RL (EU) 2015/2302 Art. 3 Nr. 12
, Art. 12 Abs. 2
a) Bei der Beurteilung der Frage, ob eine erhebliche Beeinträchtigung i.S.v. § 651h Abs. 3 S. 1 BGB vorliegt, sind individuelle Verhältnisse oder Eigenschaften des Reisenden zu berücksichtigen, wenn sie für die Durchführbarkeit der Reise erst aufgrund der außergewöhnlichen Umstände im Sinne der genannten Vorschrift Bedeutung gewinnen und die daraus resultierenden Gefahren für den Reisenden dem gewöhnlichen Reisebetrieb im Buchungszeitpunkt noch nicht innegewohnt haben (Bestätigung von BGH, Urt. v. 30.8.2022 – X ZR 66/21, MDR 2022, 1400 = NJW 2022, 3707 = RRa 2022, 283 Rz. 63).
b) Dies gilt nicht nur für einfach festzustellende Umstände wie z.B. das Alter des Reisenden, sondern grundsätzlich für jeden Umstand, der zu einer Beeinträchtigung im genannten Sinne führen kann.BGH Urt. v. 23.1.2024 – X ZR 4/23
Vorinstanzen:
LG Düsseldorf – 22 S 98/22
AG Düsseldorf – 49 C 130/21
Aus den Gründen:
Die Beklagte hat gem. § 651h Abs. 1 S. 2 BGB ihren Anspruch auf den Reisepreis verloren, weil der Kläger nach § 651h Abs. 1 S. 1 BGB wirksam vor Reisebeginn vom Pauschalreisevertrag zurückgetreten ist. Damit ist die Beklagte zur Rückzahlung des gezahlten Reisepreises verpflichtet.15
Mit der vom Berufungsgericht gegebenen Begründung kann ein Entschädigungsanspruch aus § 651h Abs. 1 S. 3 BGB, den die Beklagte dem Klageanspruch entgegenhalten könnte, nicht bejaht werden.16
Zu Recht ist das Berufungsgericht davon ausgegangen, dass die Covid-19-Pandemie im Streitfall einen unvermeidbaren und außergewöhnlichen Umstand i.S.v. § 651h Abs. 3 S. 2 BGB darstellt.19
Dagegen hält die Auffassung des Berufungsgerichts, im Zeitpunkt des Rücktritts habe keine hinreichende Wahrscheinlichkeit dafür bestanden, dass die Durchführung der Reise oder die Beförderung von Personen an den Bestimmungsort erheblich beeinträchtigt werde, der revisionsrechtlichen Überprüfung nicht stand.20
Zutreffend ist das Berufungsgericht davon ausgegangen, dass der Tatbestand von § 651h Abs. 3 BGB erfüllt ist, wenn schon vor Beginn der Reise außergewöhnliche Umstände vorliegen, die eine erhebliche Wahrscheinlichkeit dafür begründen, dass die Reise oder die Beförderung zum Bestimmungsort erheblich beeinträchtigt ist …

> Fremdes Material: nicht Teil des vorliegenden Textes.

plastoquinol-9 biosynthesis I

Organism: Thellungiella parvula
Source: TparvulaCyc enzyme list, placed on PMN pathways by enzyme name (computationally predicted pathway/genome database)

Identifier: PWY-1581
Synonyms: plastoquinone biosynthesis I; plastoquinone-9 biosynthesis I; plastoquinol biosynthesis I
Pathway class: Plastoquinol Biosynthesis
Part of: superpathway of plastoquinol biosynthesis
Evidence in the reference record: computational, experimental
References: PMID 11959123, 20400515

Summary (from the reference record of this pathway):
Plastoquinone, like ubiquinone, is a benzoquinone electron carrier. Plastoquinone is a member of the photosynthetic electron transport chain and is also a cofactor involved in the desaturation of phytoene in the synthesis of carotenoid, a photosynthetic pigment. It is found in higher plants, cyanobacteria and red, brown and green algae. Plastoquinone was isolated originally in in 1946 from alfalfa, but was not identified at the time. It was rediscovered in 1959 and its structure described in the same year (see [PMID 7022156]). The pathway for the biosynthesis of plastoquinone in plants starts with 3-(4-hydroxyphenyl)pyruvate, which is converted to homogentisate. homogentisate is a branching point in the formation of plastoquinones and tocopherols. The committed step in plastoquinone biosynthesis is condensation of homogentisate and all-trans-nonaprenyl diphosphate, which is catalyzed by homogentisate solanyltransferase. A different enzyme (homogentisate phytyltransferase) catalyzes the condensation of homogentisate with phytyl diphosphate, the committed step for biosynthesis of tocopherols (see vitamin E biosynthesis (tocopherols)). There is some indication that the pathway for plastoquinone biosynthesis in cyanobacteria may be different than that of plants. Inactivation of the cyanobacterial MONOMER-13901, which catalyzes the conversion of 3-(4-hydroxyphenyl)pyruvate to homogentisate, while abolishing tocopherol biosynthesis, had no effect on the synthesis of plastoquinone [PMID 12123828]. This finding suggests that plastoquinone may be synthesized in cyanobacteria by a different pathway. However, such an alternative pathway has not been described.

Reaction steps:
1. 3-(4-hydroxyphenyl)pyruvate + dioxygen => CO2 + homogentisate (EC 1.13.11.27; 4-HYDROXYPHENYLPYRUVATE-DIOXYGENASE-RXN)
   enzyme: 4-hydroxyphenylpyruvate dioxygenase, encoded by TP1G05330
2. all-trans-nonaprenyl diphosphate + homogentisate + H+ => 2-methyl-6-all-trans-nonaprenyl-1,4-benzoquinol + CO2 + diphosphate (EC 2.5.1.117; RXN-2761)
   enzyme: homogentisate solanyltransferase, encoded by TP3G10160, TP3G10170
3. S-adenosyl-L-methionine + 2-methyl-6-all-trans-nonaprenyl-1,4-benzoquinol => plastoquinol-9 + S-adenosyl-L-homocysteine + H+ (EC 2.1.1.295; RXN-2762)
   enzyme: 2-methyl-6-solanyl-1,4-benzoquinone methyltransferase, encoded by TP5G00140

Genes (4): TP1G05330, TP3G10160, TP3G10170, TP5G00140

Die Beurteilung, ob ein nicht zumutbares Risiko in diesem Sinne bestand, obliegt im Wesentlichen dem Tatrichter (BGH, Urt. v. 30.8.2022 – X ZR 66/21, MDR 2022, 1400 = NJW 2022, 3707 = RRa 2022, 283 Rz. 43 ff.; Urt. v. 28.3.2023 – X ZR 78/22, NJW-RR 2023, 828 = RRa 2023, 118 Rz. 23 ff.).21
Zu Recht ist das Berufungsgericht zu dem Ergebnis gelangt, dass sich aus den vom Kläger vorgetragenen Umständen keine gesundheitlichen Risiken ergeben, die eine Durchführung der Reise grundsätzlich als unzumutbar erscheinen lassen.31
Rechtsfehlerhaft hat das Berufungsgericht hingegen den Vortrag des Klägers zu einer internistischen Vorerkrankung seiner Ehefrau und daraus resultierenden besonderen Risiken als nicht entscheidungserheblich angesehen.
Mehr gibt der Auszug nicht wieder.